### Description of the task
Extract precisely the lines of the entries below, from the first line through the line containing "- EDN3 (endothelin 3)".

[Stored dataset items]
Gene set: phenelzine-2357
Species: Homo sapiens
Database: Harmonizome dataset CMAP Signatures of Differentially Expressed Genes for Small Molecules
Set type: small molecule perturbation
Association: gene-small molecule associations by differential expression of gene following small molecule perturbation
Measurement: gene expression by microarray

Increased expression (99):
- FRMPD1 (FERM and PDZ domain containing 1)
- RUNX1 (RUNX family transcription factor 1)
- ATP2A3 (ATPase sarcoplasmic/endoplasmic reticulum Ca2+ transporting 3)
- RMND5A (required for meiotic nuclear division 5 homolog A)
- KCTD13 (potassium channel tetramerization domain containing 13)
- SLC17A2 (solute carrier family 17 member 2)
- PTGDS (prostaglandin D2 synthase)
- HCFC1R1 (host cell factor C1 regulator 1)
- CLTA (clathrin light chain A)
- HRH1 (histamine receptor H1)
- BLTP3B (bridge-like lipid transfer protein family member 3B)
- SRD5A1 (steroid 5 alpha-reductase 1)
- TBX10 (T-box transcription factor 10)
- GFER (growth factor, augmenter of liver regeneration)
- MYL4 (myosin light chain 4)
- RIN3 (Ras and Rab interactor 3)
- EDN3 (endothelin 3)
- CRTC1 (CREB regulated transcription coactivator 1)
- AFF2 (ALF transcription elongation factor 2)
- COL8A1 (collagen type VIII alpha 1 chain)
- MYCN (MYCN proto-oncogene, bHLH transcription factor)
- FGF23 (fibroblast growth factor 23)
- RGS4 (regulator of G protein signaling 4)
- ABCB6 (ATP binding cassette subfamily B member 6 (LAN blood group))
- GLS (glutaminase)
- CPED1 (cadherin like and PC-esterase domain containing 1)
- IGSF1 (immunoglobulin superfamily member 1)
- MINDY1 (MINDY lysine 48 deubiquitinase 1)
- ZBTB43 (zinc finger and BTB domain containing 43)
- SEC14L1 (SEC14 like lipid binding 1)
- CDH1 (cadherin 1)
- NFIB (nuclear factor I B)
- SSTR4 (somatostatin receptor 4)
- AP3S2 (adaptor related protein complex 3 subunit sigma 2)
- TJAP1 (tight junction associated protein 1)
- SH2B1 (SH2B adaptor protein 1)
- TPMT (thiopurine S-methyltransferase)
- KRT8P12 (keratin 8 pseudogene 12)
- SLC16A6 (solute carrier family 16 member 6)
- CBLIF (cobalamin binding intrinsic factor)
- LLGL1 (LLGL scribble cell polarity complex component 1)
- OR7E47P (olfactory receptor family 7 subfamily E member 47 pseudogene)
- BIRC7 (baculoviral IAP repeat containing 7)
- FGF6 (fibroblast growth factor 6)
- EXT1 (exostosin glycosyltransferase 1)
- ZC4H2 (zinc finger C4H2-type containing)
- NEB (nebulin)
- DCN (decorin)
- DRP2 (dystrophin related protein 2)
- DMRT1 (doublesex and mab-3 related transcription factor 1)
- RHAG (Rh associated glycoprotein)
- SLC38A12 (solute carrier family 38 member 12)
- TRIM23 (tripartite motif containing 23)
- OR1G1 (olfactory receptor family 1 subfamily G member 1)
- MCTP2 (multiple C2 and transmembrane domain containing 2)
- KIF25 (kinesin family member 25)
- PCK1 (phosphoenolpyruvate carboxykinase 1)
- KCNG1 (potassium voltage-gated channel modifier subfamily G member 1)
- PHF24 (PHD finger protein 24)
- INSL5 (insulin like 5)
- APOE (apolipoprotein E)
- ESR1 (estrogen receptor 1)
- EFNB3 (ephrin B3)
- CR2 (complement C3d receptor 2)
- VCAN (versican)
- PIK3R5 (phosphoinositide-3-kinase regulatory subunit 5)
- SPTBN1 (spectrin beta, non-erythrocytic 1)
- ATP9A (ATPase phospholipid transporting 9A)
- COL15A1 (collagen type XV alpha 1 chain)
- LIN7B (lin-7 cell polarity scaffold B)
- ARMCX4 (armadillo repeat containing X-linked 4)
- A4GALT (alpha 1,4-galactosyltransferase (P1PK blood group))
- CSF2RA (colony stimulating factor 2 receptor subunit alpha)
- SHROOM2 (shroom family member 2)
- ARHGEF11 (Rho guanine nucleotide exchange factor 11)
- CYP2A6 (cytochrome P450 family 2 subfamily A member 6)
- MLLT10 (MLLT10 histone lysine methyltransferase DOT1L cofactor)
- SLCO2A1 (solute carrier organic anion transporter family member 2A1)
- STOML1 (stomatin like 1)
- SPRR1A (small proline rich protein 1A)
- TSC22D2 (TSC22 domain family member 2)
- BIN1 (bridging integrator 1)
- RNF19B (ring finger protein 19B)
- CBX8 (chromobox 8)
- FAM184A (family with sequence similarity 184 member A)
- AP2A2 (adaptor related protein complex 2 subunit alpha 2)
- LPP (LIM domain containing preferred translocation partner in lipoma)
- CHPF (chondroitin polymerizing factor)
- FBXO41 (F-box protein 41)
- TMPRSS15 (transmembrane serine protease 15)
- RPLP2 (ribosomal protein lateral stalk subunit P2)
- ZBTB33 (zinc finger and BTB domain containing 33)
- PDE12 (phosphodiesterase 12)
- UBA6 (ubiquitin like modifier activating enzyme 6)
- NRG2 (neuregulin 2)
- HSD17B6 (hydroxysteroid 17-beta dehydrogenase 6)
- PTAFR (platelet activating factor receptor)
- CAV2 (caveolin 2)
- MRPS12 (mitochondrial ribosomal protein S12)

Decreased expression (96):
ABHD17B, ACAD10, ACP3, ACTR3B, ADGRE2, AEN, AGO4, AP1G2, ASPSCR1, ATP8B2, B4GALT2, BCL2L2, BPI, BPNT2, C10orf88, C2CD2, C3, CAPN5, CCDC15, CDK5RAP2, CDK6, CHMP1A, CIC, CINP, CWF19L1,
DCP1A, DDN, DOLPP1, FBXO46, FHL3, FILIP1L, FKBPL, GIPC1, GMEB1, GMPPA, GNA13, GOLGA3, GPR22, GPR65, H2AC14, IFT46, IFT81, ITGB7, ITPKB, ITPRID2, JADE3, KIF18A, MINDY3, MTMR11, NDUFAF7,
NPDC1, NPL, NR1H2, NRGN, P2RX1, PAFAH1B2, PCYOX1, PDGFC, PDPR, PDZD8, PIGN, POLM, PTCD2, RAB11FIP1, RAB3A, RAC3, RFPL1S, RHOC, RINT1, RNF126P1, SESN1, SLC2A9, SNX15, SOAT1, SPIDR,
SREBF1, SSBP3, STIMATE, SULT1A2, TBXAS1, TGM5, TINF2, TMEM158, TMEM254, TRAPPC13, TRNAU1AP, TRPC4AP, TSC22D1, TTPAL, TUBA3C, WDR19, YPEL5, ZBED8, ZNF580, ZNHIT2, ZSCAN9
Set: MGS608 Human old quad 1h ischaemia ischemic preconditioning v healthy GSE21164
Species: Homo sapiens
Database: Enrichr library SysMyo Muscle Gene Sets
Study: GSE21164
Set type: genes differentially expressed in disease samples or models against controls
Resource: http://sys-myo.rhcloud.com/

Down-regulated or lower (38):
- APOL5 (apolipoprotein L5)
- B3GLCT (beta 3-glucosyltransferase)
- BLOC1S2 (biogenesis of lysosomal organelles complex 1 subunit 2)
- BNC2 (basonuclin zinc finger protein 2)
- CCDC110 (coiled-coil domain containing 110)
- DNM3OS (DNM3 opposite strand/antisense RNA)
- FAAH2 (fatty acid amide hydrolase 2)
- FGR (FGR proto-oncogene, Src family tyrosine kinase)
- GCK (glucokinase)
- GOLGA8A (golgin A8 family member A)
- HOXB-AS1 (HOXB cluster antisense RNA 1)
- HPGD (15-hydroxyprostaglandin dehydrogenase)
- IFI44L (interferon induced protein 44 like)
- MAP1B (microtubule associated protein 1B)
- MYL6B (myosin light chain 6B)
- MYLK4 (myosin light chain kinase family member 4)
- NKILA (NF-kappaB interacting lncRNA)
- NME9 (NME/NM23 family member 9)
- PER1 (period circadian regulator 1)
- PKD2 (polycystin 2, transient receptor potential cation channel)
- PLCB4 (phospholipase C beta 4)
- PLEKHG1 (pleckstrin homology and RhoGEF domain containing G1)
- RAB34 (RAB34, member RAS oncogene family)
- RP11-135A1.2
- RP11-334C17.5
- RP11-33E12.2
- RP11-420A23.1
- RP5-1092A3.4
- SCPEP1 (serine carboxypeptidase 1)
- SH3KBP1 (SH3 domain containing kinase binding protein 1)
- SLFN11 (schlafen family member 11)
- ST6GALNAC2 (ST6 N-acetylgalactosaminide alpha-2,6-sialyltransferase 2)
- STK38L (serine/threonine kinase 38 like)
- STX2 (syntaxin 2)
- TCEAL9 (transcription elongation factor A like 9)
- TENM4 (teneurin transmembrane protein 4)
- THBS4 (thrombospondin 4)
- THY1 (Thy-1 cell surface antigen)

### The answer
Gene set: phenelzine-2357
Species: Homo sapiens
Database: Harmonizome dataset CMAP Signatures of Differentially Expressed Genes for Small Molecules
Set type: small molecule perturbation
Association: gene-small molecule associations by differential expression of gene following small molecule perturbation
Measurement: gene expression by microarray

Increased expression (99):
- FRMPD1 (FERM and PDZ domain containing 1)
- RUNX1 (RUNX family transcription factor 1)
- ATP2A3 (ATPase sarcoplasmic/endoplasmic reticulum Ca2+ transporting 3)
- RMND5A (required for meiotic nuclear division 5 homolog A)
- KCTD13 (potassium channel tetramerization domain containing 13)
- SLC17A2 (solute carrier family 17 member 2)
- PTGDS (prostaglandin D2 synthase)
- HCFC1R1 (host cell factor C1 regulator 1)
- CLTA (clathrin light chain A)
- HRH1 (histamine receptor H1)
- BLTP3B (bridge-like lipid transfer protein family member 3B)
- SRD5A1 (steroid 5 alpha-reductase 1)
- TBX10 (T-box transcription factor 10)
- GFER (growth factor, augmenter of liver regeneration)
- MYL4 (myosin light chain 4)
- RIN3 (Ras and Rab interactor 3)
- EDN3 (endothelin 3)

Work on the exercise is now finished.